You can of course modify the distance fields specified in:

to change the mesh size distance from edges with given resolution etc.

I do not know how I should change the code to get more points currently for inlet_marker, outlet_marker, wall_marker, and obstacle_marker are 21, 21, 242, and 16 points. I want to increase number of points to 128, 128, 1024 and 256.
Thanks

This is a GMSH question if you want to do it at the time of meshing.

Then you can adjust the gmsh fields (as shown in the example above and in Gmsh 4.12.2

Alternatively, you could do the mesh refinement in dolfinx, using refine_plaza (which can transfer mesh tags to the refined mesh). For that refinement, you use dolfinx.mesh.locate_entities_boundary to mark the edges of the mesh you want to refine.
An example of such refinement can be found at: dolfinx/python/test/unit/mesh/test_refinement.py at 52348199a9b95c0e38d3e4604505bc68bcc275eb · FEniCS/dolfinx · GitHub

I got the following error by using the code:

mesh.topology.create_connectivity(mesh.topology.dim - 1, mesh.topology.dim)
boundary_facets = ft.find(obstacle_marker)
boundary_vertices = dolfinx.mesh.compute_incident_entities(mesh.topology, boundary_facets, 1, 0)
fine_mesh, parent_cell, parent_facet = dolfinx.mesh.refine_plaza(mesh, boundary_vertices, False, dolfinx.mesh.RefinementOption.parent_cell_and_facet)

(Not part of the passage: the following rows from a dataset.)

pyrimidine deoxyribonucleotide phosphorylation in an organism or community that the file does not name
Subsystem of Generated by homology with MetaCyc database (JunGeng/Microbiota-D3), a genome-scale metabolic model of an organism or community that the file does not name. It holds 3 reactions and 2 genes.

- ATP + dTDP => ADP + dTTP in the system. dTDP kinase (EC 2.7.4.6), encoded by WP_012738593.1.
- ATP + dCMP => ADP + dCDP in the system. dCMP kinase (EC 2.7.4.25, 2.7.4.14, 2.7.4.13), encoded by WP_012739165.1.
- ATP + dCDP => ADP + dCTP in the system. dCDP kinase (EC 2.7.4.6), encoded by WP_012738593.1.

Genes: WP_012738593.1, WP_012739165.1
765963.4 (emmamglass/Bacterial_Pathogens_GENRE_Database): Valine, leucine and isoleucine biosynthesis
Organism: Helicobacter pylori PeCan4
5 reactions and 1 gene.
The model file names no subsystems; reactions are grouped by the subsystem or pathway that their identifiers have in BiGG, VMH, KEGG or MetaCyc.

1. (R)-2,3-Dihydroxy-3-methylbutanoate:NADP+ oxidoreductase (isomerizing), EC 1.1.1.86
   (2S)-2-hydroxy-2-methyl-3-oxobutanoate + NADPH + H+ <=> (2R)-2,3-dihydroxy-3-methylbutanoate + NADP  (cytosol)
   Genes: hpc:HPPC_01675

2. (S)-2-Acetolactate methylmutase, EC 1.1.1.86, 5.4.99.3
   (2S)-2-hydroxy-2-methyl-3-oxobutanoate <=> 2-Oxo-3-hydroxyisovalerate  (cytosol)
   Genes: hpc:HPPC_01675

3. (R)-2,3-Dihydroxy-3-methylbutanoate:NADP+ oxidoreductase, EC 1.1.1.86
   NADP + 2,3-Dihydroxy-isovalerate <=> NADPH + H+ + 2-Oxo-3-hydroxyisovalerate  (cytosol)
   Genes: hpc:HPPC_01675

4. (S)-2-Aceto-2-hydroxybutanoate:NADP+ oxidoreductase (isomerizing), EC 1.1.1.86, 5.4.99.3
   2-Aceto-2-hydroxybutanoate <=> (R)-3-Hydroxy-3-methyl-2-oxopentanoate  (cytosol)
   Genes: hpc:HPPC_01675

5. (R)-2,3-Dihydroxy-3-methylpentanoate:NADP+ oxidoreductase, EC 1.1.1.86
   2,3-Dihydroxy-3-methylvalerate + NADP <=> NADPH + H+ + (R)-3-Hydroxy-3-methyl-2-oxopentanoate  (cytosol)
   Genes: hpc:HPPC_01675
Fatty acid biosynthesis, elongation (module M00083, complete in this genome):
1. Acetyl-[acyl-carrier protein] + Malonyl-[acyl-carrier protein] <=> Acetoacetyl-[acp]. Acetyl-[acyl-carrier protein] + Malonyl-[acyl-carrier protein] <=> Acetoacetyl-[acp] + CO2 + Acyl-carrier protein (R04355, EC 2.3.1.179, 2.3.1.41). Catalysed by 3-oxoacyl-[acyl-carrier-protein] synthase I: Snov_0247; 3-oxoacyl-[acyl-carrier-protein] synthase II: Snov_0939, Snov_0940, Snov_1087.
2. Acetoacetyl-[acp] <=> (3R)-3-Hydroxybutanoyl-[acyl-carrier protein]. (3R)-3-Hydroxybutanoyl-[acyl-carrier protein] + NADP+ <=> Acetoacetyl-[acp] + NADPH + H+ (R04533, EC 1.1.1.100). Catalysed by 3-oxoacyl-[acyl-carrier protein] reductase: Snov_0174, Snov_0363, Snov_1085, Snov_1600, Snov_1730, Snov_4066, Snov_4265, Snov_4267.
3. (3R)-3-Hydroxybutanoyl-[acyl-carrier protein] <=> But-2-enoyl-[acyl-carrier protein]. (3R)-3-Hydroxybutanoyl-[acyl-carrier protein] <=> But-2-enoyl-[acyl-carrier protein] + H2O (R04428, EC 4.2.1.59). Catalysed by 3-hydroxyacyl-[acyl-carrier protein] dehydratase / trans-2-decenoyl-[acyl-carrier protein] isomerase: Snov_0246; 3-hydroxyacyl-[acyl-carrier-protein] dehydratase: Snov_0941, Snov_1829.
4. But-2-enoyl-[acyl-carrier protein] <=> Butyryl-[acp]. Butyryl-[acp] + NAD+ <=> But-2-enoyl-[acyl-carrier protein] + NADH + H+ (R04429, EC 1.3.1.9). Catalysed by enoyl-[acyl-carrier protein] reductase I: Snov_0248, Snov_0266, Snov_4212. Alternatively: Butyryl-[acp] + NADP+ <=> But-2-enoyl-[acyl-carrier protein] + NADPH + H+ (R04430, EC 1.3.1.10). Catalysed by enoyl-[acyl-carrier protein] reductase I: Snov_0248, Snov_0266, Snov_4212.
5. Butyryl-[acp] + Malonyl-[acyl-carrier protein] <=> 3-Oxohexanoyl-[acp]. Butyryl-[acp] + Malonyl-[acyl-carrier protein] <=> 3-Oxohexanoyl-[acp] + CO2 + Acyl-carrier protein (R04952, EC 2.3.1.179, 2.3.1.41). Catalysed by 3-oxoacyl-[acyl-carrier-protein] synthase I: Snov_0247; 3-oxoacyl-[acyl-carrier-protein] synthase II: Snov_0939, Snov_0940, Snov_1087.
6. 3-Oxohexanoyl-[acp] <=> (3R)-3-Hydroxyhexanoyl-[acyl-carrier protein]. (3R)-3-Hydroxyhexanoyl-[acyl-carrier protein] + NADP+ <=> 3-Oxohexanoyl-[acp] + NADPH + H+ (R04953, EC 1.1.1.100). Catalysed by 3-oxoacyl-[acyl-carrier protein] reductase: Snov_0174, Snov_0363, Snov_1085, Snov_1600, Snov_1730, Snov_4066, Snov_4265, Snov_4267.
7. (3R)-3-Hydroxyhexanoyl-[acyl-carrier protein] <=> trans-Hex-2-enoyl-[acp]. (3R)-3-Hydroxyhexanoyl-[acyl-carrier protein] <=> trans-Hex-2-enoyl-[acp] + H2O (R04954, EC 4.2.1.59). Catalysed by 3-hydroxyacyl-[acyl-carrier protein] dehydratase / trans-2-decenoyl-[acyl-carrier protein] isomerase: Snov_0246; 3-hydroxyacyl-[acyl-carrier-protein] dehydratase: Snov_0941, Snov_1829.
8. trans-Hex-2-enoyl-[acp] <=> Hexanoyl-[acp]. Hexanoyl-[acp] + NAD+ <=> trans-Hex-2-enoyl-[acp] + NADH + H+ (R04955, EC 1.3.1.9). Catalysed by enoyl-[acyl-carrier protein] reductase I: Snov_0248, Snov_0266, Snov_4212. Alternatively: Hexanoyl-[acp] + NADP+ <=> trans-Hex-2-enoyl-[acp] + NADPH + H+ (R04956, EC 1.3.1.10). Catalysed by enoyl-[acyl-carrier protein] reductase I: Snov_0248, Snov_0266, Snov_4212.
9. Hexanoyl-[acp] + Malonyl-[acyl-carrier protein] <=> 3-Oxooctanoyl-[acp]. Hexanoyl-[acp] + Malonyl-[acyl-carrier protein] <=> 3-Oxooctanoyl-[acp] + CO2 + Acyl-carrier protein (R04957, EC 2.3.1.179, 2.3.1.41). Catalysed by 3-oxoacyl-[acyl-carrier-protein] synthase I: Snov_0247; 3-oxoacyl-[acyl-carrier-protein] synthase II: Snov_0939, Snov_0940, Snov_1087.
10. 3-Oxooctanoyl-[acp] <=> (3R)-3-Hydroxyoctanoyl-[acyl-carrier protein]. (3R)-3-Hydroxyoctanoyl-[acyl-carrier protein] + NADP+ <=> 3-Oxooctanoyl-[acp] + NADPH + H+ (R04536, EC 1.1.1.100). Catalysed by 3-oxoacyl-[acyl-carrier protein] reductase: Snov_0174, Snov_0363, Snov_1085, Snov_1600, Snov_1730, Snov_4066, Snov_4265, Snov_4267.
11. (3R)-3-Hydroxyoctanoyl-[acyl-carrier protein] <=> trans-Oct-2-enoyl-[acp]. (3R)-3-Hydroxyoctanoyl-[acyl-carrier protein] <=> trans-Oct-2-enoyl-[acp] + H2O (R04537, EC 4.2.1.59). Catalysed by 3-hydroxyacyl-[acyl-carrier protein] dehydratase / trans-2-decenoyl-[acyl-carrier protein] isomerase: Snov_0246; 3-hydroxyacyl-[acyl-carrier-protein] dehydratase: Snov_0941, Snov_1829.
12. trans-Oct-2-enoyl-[acp] <=> Octanoyl-[acp]. Octanoyl-[acp] + NAD+ <=> trans-Oct-2-enoyl-[acp] + NADH + H+ (R04958, EC 1.3.1.9). Catalysed by enoyl-[acyl-carrier protein] reductase I: Snov_0248, Snov_0266, Snov_4212. Alternatively: Octanoyl-[acp] + NADP+ <=> trans-Oct-2-enoyl-[acp] + NADPH + H+ (R04959, EC 1.3.1.10). Catalysed by enoyl-[acyl-carrier protein] reductase I: Snov_0248, Snov_0266, Snov_4212.
13. Octanoyl-[acp] + Malonyl-[acyl-carrier protein] <=> 3-Oxodecanoyl-[acp]. Octanoyl-[acp] + Malonyl-[acyl-carrier protein] <=> 3-Oxodecanoyl-[acp] + CO2 + Acyl-carrier protein (R04960, EC 2.3.1.179, 2.3.1.41). Catalysed by 3-oxoacyl-[acyl-carrier-protein] synthase I: Snov_0247; 3-oxoacyl-[acyl-carrier-protein] synthase II: Snov_0939, Snov_0940, Snov_1087.
14. 3-Oxodecanoyl-[acp] <=> (3R)-3-Hydroxydecanoyl-[acyl-carrier protein]. (3R)-3-Hydroxydecanoyl-[acyl-carrier protein] + NADP+ <=> 3-Oxodecanoyl-[acp] + NADPH (R04534, EC 1.1.1.100). Catalysed by 3-oxoacyl-[acyl-carrier protein] reductase: Snov_0174, Snov_0363, Snov_1085, Snov_1600, Snov_1730, Snov_4066, Snov_4265, Snov_4267.
15. (3R)-3-Hydroxydecanoyl-[acyl-carrier protein] <=> trans-Dec-2-enoyl-[acp]. (3R)-3-Hydroxydecanoyl-[acyl-carrier protein] <=> trans-Dec-2-enoyl-[acp] + H2O (R04535, EC 4.2.1.59). Catalysed by 3-hydroxyacyl-[acyl-carrier protein] dehydratase / trans-2-decenoyl-[acyl-carrier protein] isomerase: Snov_0246; 3-hydroxyacyl-[acyl-carrier-protein] dehydratase: Snov_0941, Snov_1829.
16. trans-Dec-2-enoyl-[acp] <=> Decanoyl-[acp]. Decanoyl-[acp] + NAD+ <=> trans-Dec-2-enoyl-[acp] + NADH + H+ (R04961, EC 1.3.1.9). Catalysed by enoyl-[acyl-carrier protein] reductase I: Snov_0248, Snov_0266, Snov_4212. Alternatively: Decanoyl-[acp] + NADP+ <=> trans-Dec-2-enoyl-[acp] + NADPH + H+ (R04962, EC 1.3.1.10). Catalysed by enoyl-[acyl-carrier protein] reductase I: Snov_0248, Snov_0266, Snov_4212.
17. Decanoyl-[acp] + Malonyl-[acyl-carrier protein] <=> 3-Oxododecanoyl-[acp]. Decanoyl-[acp] + Malonyl-[acyl-carrier protein] <=> 3-Oxododecanoyl-[acp] + CO2 + Acyl-carrier protein (R04963, EC 2.3.1.179, 2.3.1.41). Catalysed by 3-oxoacyl-[acyl-carrier-protein] synthase I: Snov_0247; 3-oxoacyl-[acyl-carrier-protein] synthase II: Snov_0939, Snov_0940, Snov_1087.
18. 3-Oxododecanoyl-[acp] <=> (3R)-3-Hydroxydodecanoyl-[acyl-carrier protein]. (3R)-3-Hydroxydodecanoyl-[acyl-carrier protein] + NADP+ <=> 3-Oxododecanoyl-[acp] + NADPH + H+ (R04964, EC 1.1.1.100). Catalysed by 3-oxoacyl-[acyl-carrier protein] reductase: Snov_0174, Snov_0363, Snov_1085, Snov_1600, Snov_1730, Snov_4066, Snov_4265, Snov_4267.
19. (3R)-3-Hydroxydodecanoyl-[acyl-carrier protein] <=> trans-Dodec-2-enoyl-[acp]. (3R)-3-Hydroxydodecanoyl-[acyl-carrier protein] <=> trans-Dodec-2-enoyl-[acp] + H2O (R04965, EC 4.2.1.59). Catalysed by 3-hydroxyacyl-[acyl-carrier protein] dehydratase / trans-2-decenoyl-[acyl-carrier protein] isomerase: Snov_0246; 3-hydroxyacyl-[acyl-carrier-protein] dehydratase: Snov_0941, Snov_1829.
20. trans-Dodec-2-enoyl-[acp] <=> Dodecanoyl-[acyl-carrier protein]. Dodecanoyl-[acyl-carrier protein] + NAD+ <=> trans-Dodec-2-enoyl-[acp] + NADH + H+ (R04724, EC 1.3.1.9). Catalysed by enoyl-[acyl-carrier protein] reductase I: Snov_0248, Snov_0266, Snov_4212. Alternatively: Dodecanoyl-[acyl-carrier protein] + NADP+ <=> trans-Dodec-2-enoyl-[acp] + NADPH + H+ (R04725, EC 1.3.1.10). Catalysed by enoyl-[acyl-carrier protein] reductase I: Snov_0248, Snov_0266, Snov_4212.
21. Dodecanoyl-[acyl-carrier protein] + Malonyl-[acyl-carrier protein] <=> 3-Oxotetradecanoyl-[acp]. Dodecanoyl-[acyl-carrier protein] + Malonyl-[acyl-carrier protein] <=> 3-Oxotetradecanoyl-[acp] + CO2 + Acyl-carrier protein (R04726, EC 2.3.1.179, 2.3.1.41). Catalysed by 3-oxoacyl-[acyl-carrier-protein] synthase I: Snov_0247; 3-oxoacyl-[acyl-carrier-protein] synthase II: Snov_0939, Snov_0940, Snov_1087.
22. 3-Oxotetradecanoyl-[acp] <=> (3R)-3-Hydroxytetradecanoyl-[acyl-carrier protein]. (3R)-3-Hydroxytetradecanoyl-[acyl-carrier protein] + NADP+ <=> 3-Oxotetradecanoyl-[acp] + NADPH + H+ (R04566, EC 1.1.1.100). Catalysed by 3-oxoacyl-[acyl-carrier protein] reductase: Snov_0174, Snov_0363, Snov_1085, Snov_1600, Snov_1730, Snov_4066, Snov_4265, Snov_4267.
23. (3R)-3-Hydroxytetradecanoyl-[acyl-carrier protein] <=> trans-Tetradec-2-enoyl-[acp]. (3R)-3-Hydroxytetradecanoyl-[acyl-carrier protein] <=> trans-Tetradec-2-enoyl-[acp] + H2O (R04568, EC 4.2.1.59). Catalysed by 3-hydroxyacyl-[acyl-carrier protein] dehydratase / trans-2-decenoyl-[acyl-carrier protein] isomerase: Snov_0246; 3-hydroxyacyl-[acyl-carrier-protein] dehydratase: Snov_0941, Snov_1829.
24. trans-Tetradec-2-enoyl-[acp] <=> Tetradecanoyl-[acp]. Tetradecanoyl-[acp] + NAD+ <=> trans-Tetradec-2-enoyl-[acp] + NADH + H+ (R04966, EC 1.3.1.9). Catalysed by enoyl-[acyl-carrier protein] reductase I: Snov_0248, Snov_0266, Snov_4212. Alternatively: Tetradecanoyl-[acp] + NADP+ <=> trans-Tetradec-2-enoyl-[acp] + NADPH + H+ (R04967, EC 1.3.1.10). Catalysed by enoyl-[acyl-carrier protein] reductase I: Snov_0248, Snov_0266, Snov_4212.
25. Tetradecanoyl-[acp] + Malonyl-[acyl-carrier protein] <=> 3-Oxohexadecanoyl-[acp]. Tetradecanoyl-[acp] + Malonyl-[acyl-carrier protein] <=> 3-Oxohexadecanoyl-[acp] + CO2 + Acyl-carrier protein (R04968, EC 2.3.1.179, 2.3.1.41). Catalysed by 3-oxoacyl-[acyl-carrier-protein] synthase I: Snov_0247; 3-oxoacyl-[acyl-carrier-protein] synthase II: Snov_0939, Snov_0940, Snov_1087.
26. 3-Oxohexadecanoyl-[acp] <=> (3R)-3-Hydroxypalmitoyl-[acyl-carrier protein]. (3R)-3-Hydroxypalmitoyl-[acyl-carrier protein] + NADP+ <=> 3-Oxohexadecanoyl-[acp] + NADPH + H+ (R04543, EC 1.1.1.100). Catalysed by 3-oxoacyl-[acyl-carrier protein] reductase: Snov_0174, Snov_0363, Snov_1085, Snov_1600, Snov_1730, Snov_4066, Snov_4265, Snov_4267.
27. (3R)-3-Hydroxypalmitoyl-[acyl-carrier protein] <=> trans-Hexadec-2-enoyl-[acp]. (3R)-3-Hydroxypalmitoyl-[acyl-carrier protein] <=> trans-Hexadec-2-enoyl-[acp] + H2O (R04544, EC 4.2.1.59). Catalysed by 3-hydroxyacyl-[acyl-carrier protein] dehydratase / trans-2-decenoyl-[acyl-carrier protein] isomerase: Snov_0246; 3-hydroxyacyl-[acyl-carrier-protein] dehydratase: Snov_0941, Snov_1829.
28. trans-Hexadec-2-enoyl-[acp] <=> Hexadecanoyl-[acp]. Hexadecanoyl-[acp] + NAD+ <=> trans-Hexadec-2-enoyl-[acp] + NADH + H+ (R04969, EC 1.3.1.9). Catalysed by enoyl-[acyl-carrier protein] reductase I: Snov_0248, Snov_0266, Snov_4212. Alternatively: Hexadecanoyl-[acp] + NADP+ <=> trans-Hexadec-2-enoyl-[acp] + NADPH + H+ (R04970, EC 1.3.1.10). Catalysed by enoyl-[acyl-carrier protein] reductase I: Snov_0248, Snov_0266, Snov_4212.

RuntimeError: Cell type not supported

Right, dolfinx does not support refinement pg quadrilaterals, as you end up with uniform strips of refinement. I would then use Gmsh to tweak the resolution at a bondary

Yeah but using Gmesh would increase number of points in all areas. for instance in the code below I just want to increase the points in the obstacle region so the LcMin is decreased. By lowering the mesh size the points in all areas increased but I want only increasing in the obstcle area.

res_min = 5e-6

gmsh.model.mesh.field.add("Distance",1)
gmsh.model.mesh.field.setNumbers(1, "EdgesList", obstacle)
gmsh.model.mesh.field.add("Threshold",2)
gmsh.model.mesh.field.setNumber(2, "InField", 1)
gmsh.model.mesh.field.setNumber(2, "LcMin", r/3)
gmsh.model.mesh.field.setNumber(2, "LcMax", 0.25 * H)
gmsh.model.mesh.field.setNumber(2, "DistMin", r)
gmsh.model.mesh.field.setNumber(2, "DistMax", 4 * H)

gmsh.model.mesh.field.add("Distance",3)
gmsh.model.mesh.field.setNumbers(3, "EdgesList", outflow)
gmsh.model.mesh.field.add("Threshold",4)
gmsh.model.mesh.field.setNumber(4, "InField", 3)
gmsh.model.mesh.field.setNumber(4, "LcMin", res_min)
gmsh.model.mesh.field.setNumber(4, "LcMax", 0.25 * H)
gmsh.model.mesh.field.setNumber(4, "DistMin", r)
gmsh.model.mesh.field.setNumber(4, "DistMax", 4 * H)

gmsh.model.mesh.field.add("Distance",5)
gmsh.model.mesh.field.setNumbers(5, "EdgesList", inflow)
gmsh.model.mesh.field.add("Threshold",6)
gmsh.model.mesh.field.setNumber(6, "InField", 5)
gmsh.model.mesh.field.setNumber(6, "LcMin", r)
gmsh.model.mesh.field.setNumber(6, "LcMax", 0.25 * H)
gmsh.model.mesh.field.setNumber(6, "DistMin", r)
gmsh.model.mesh.field.setNumber(6, "DistMax", 4 * H)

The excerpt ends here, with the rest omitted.